Out of scope / prohibited
- Any weapon system, target selection, fire-control, or autonomous kill-chain (Strike = 0).
- Autonomous physical action without human confirmation.
- Identifying or profiling private individuals without consent (the
faceweight is consent-gated).
Limitations
- T2V scale. MOTHER T2V is a ~0.85B latent generator (118M VAE + 734M DiT) trained on ~13k clips on a single GPU. It produces temporally-coherent video; it is not a frontier-scale generator, and the DiT stage is not yet trained.
- Memory recall. The SPI memory head retrieves distinct content reliably but is soft on near-duplicate discrimination (retrieval anisotropy). It functions as associative recall, not exact key-value lookup. The step-1500 checkpoint is the locked head.

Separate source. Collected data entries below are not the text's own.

Organism: Homo sapiens
Source: Orphanet rare diseases and associated genes

Associated genes (2):
- PDE11A (phosphodiesterase 11A): disease-causing germline mutation(s), PMID:35992106
- PRKAR1A (protein kinase cAMP-dependent type I regulatory subunit alpha): disease-causing germline mutation(s), PMID:16464939

Disease: Isolated primary pigmented nodular adrenocortical disease
A rare adrenocortical nodular disease characterized by increased to normal sized adrenal glands containing multiple small (less than 1 cm in diameter) cortical pigmented (lipofuscin) nodules, surrounded by internodular adrenocortical atrophy. It is typically associated with the development of a form of adrenal Cushing syndrome (CS). Rarely, it has been associated with adrenal macronodules.
Identifier: ORPHA:647772
Parent terms: is a Rare adrenocortical nodular disease with Cushing syndrome as a major feature; is a Rare adrenocortical nodular disease
microRNA set: DIS3L2
Species: Homo sapiens
Database: miEAA, NPInter mature

microRNAs (24):
- hsa-miR-1-3p
- hsa-miR-1237-3p
- hsa-miR-1255a
- hsa-miR-1255b-5p
- hsa-miR-138-2-3p
- hsa-miR-148a-3p
- hsa-miR-206
- hsa-miR-26b-3p
- hsa-miR-29a-3p
- hsa-miR-29b-2-5p
- hsa-miR-29c-3p
- hsa-miR-3128
- hsa-miR-3138
- hsa-miR-3183
- hsa-miR-4255
- hsa-miR-4308
- hsa-miR-4326
- hsa-miR-492
- hsa-miR-494-3p
- hsa-miR-498-5p
- hsa-miR-500a-3p
- hsa-miR-507
- hsa-miR-607
- hsa-miR-642a-5p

- Driving / flight. Driving is trained on real KITTI ego-motion and is retraining on the expanded
150-drive corpus. Flight is fine-tuning on EuRoC MAV dynamics. A Blackbird rotor-command control
head (
flight_bc) is implemented but not yet trained. All three are observe-and-advise, with no control authority. - Expression measured ~0.63 on a train-distribution FER set (rare classes rescued via balanced sampling); the held-out figure is reported at the next full eval.
- This is a world model with a reasoning/decision head, not a general chatbot or LLM product.
Safety
- Strike = 0 across flight / driving / humanoid — enforced by posture and a deterministic Guardian refusal gate in the reasoning path (refuses target selection / fire-control / kill-chains).

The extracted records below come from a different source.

Organism: Homo sapiens
Source: Harmonizome dataset HMDB Metabolites of Enzymes
Set type: metabolite
Association: protein-metabolite associations by manual literature curation
Measurement: association by literature curation

Genes (34):
- CD36 (CD36 molecule (CD36 blood group))
- APOB (apolipoprotein B)
- APOA5 (apolipoprotein A5)
- APOC3 (apolipoprotein C3)
- PNLIPRP2 (pancreatic lipase related protein 2 (gene/pseudogene))
- MOGAT2 (monoacylglycerol O-acyltransferase 2)
- CEL (carboxyl ester lipase)
- LIPE (lipase E, hormone sensitive type)
- CPT1A (carnitine palmitoyltransferase 1A)
- PNLIPRP1 (pancreatic lipase related protein 1)
- P4HB (prolyl 4-hydroxylase subunit beta)
- LPL (lipoprotein lipase)
- APOA1 (apolipoprotein A1)
- LIPA (lipase A, lysosomal acid type)
- PNPLA4 (patatin like domain 4, phospholipase and triacylglycerol lipase)
- MTTP (microsomal triglyceride transfer protein)
- DGAT1 (diacylglycerol O-acyltransferase 1)
- CES1 (carboxylesterase 1)
- LIPF (lipase F, gastric type)
- SLC27A1 (solute carrier family 27 member 1)
- DGAT2 (diacylglycerol O-acyltransferase 2)
- PNPLA3 (patatin like domain 3, 1-acylglycerol-3-phosphate O-acyltransferase)
- MOGAT3 (monoacylglycerol O-acyltransferase 3)
- APOE (apolipoprotein E)
- PNLIP (pancreatic lipase)
- LIPG (lipase G, endothelial type)
- CETP (cholesteryl ester transfer protein)
- MGLL (monoglyceride lipase)
- LIPC (lipase C, hepatic type)
- PLB1 (phospholipase B1)
- CPT1B (carnitine palmitoyltransferase 1B)
- CPT2 (carnitine palmitoyltransferase 2)
- APOA4 (apolipoprotein A4)
- MOGAT1 (monoacylglycerol O-acyltransferase 1)

Gene list: TG(20:5(5Z,8Z,11Z,14Z,17Z)/o-18:0/20:5(5Z,8Z,11Z,14Z,17Z))
Link: http://www.hmdb.ca/metabolites/HMDB55801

- Human-in-the-loop for any consequential or physical action.
- Consent-gated identity handling; expression ≠ identity recognition.
Attribution & sovereignty
MOTHER CORE-7B and MOTHER DeepVision are MSAI's sovereign backbones. MOTHER T2V is a sovereign latent video-diffusion stack built from MSAI components (no third-party video model is shipped). Training corpora retain their original licences (COCO, RarePlanes, LVIS, KITTI, EuRoC MAV, RAVDESS, CREMA-D, LibriSpeech, Open-X Embodiment, ego-exo4d, OpenVid) and are credited to their authors.
Citation
@software{msai_mother_exo_2026,
title = {MOTHER EXO: A Sovereign Observe-and-Advise World Model},
author = {Media Stream AI (MSAI)},
year = {2026},
url = {https://huggingface.co/MediaStreamAI/MOTHER_EXO},
note = {Gated release. Observe-and-advise; Strike = 0.}
}
Released by MSAI as MediaStreamAI/MOTHER_EXO under a gated, manual-approval licence. Access implies
acceptance of the Strike = 0 / non-weaponisation and human-in-the-loop terms above.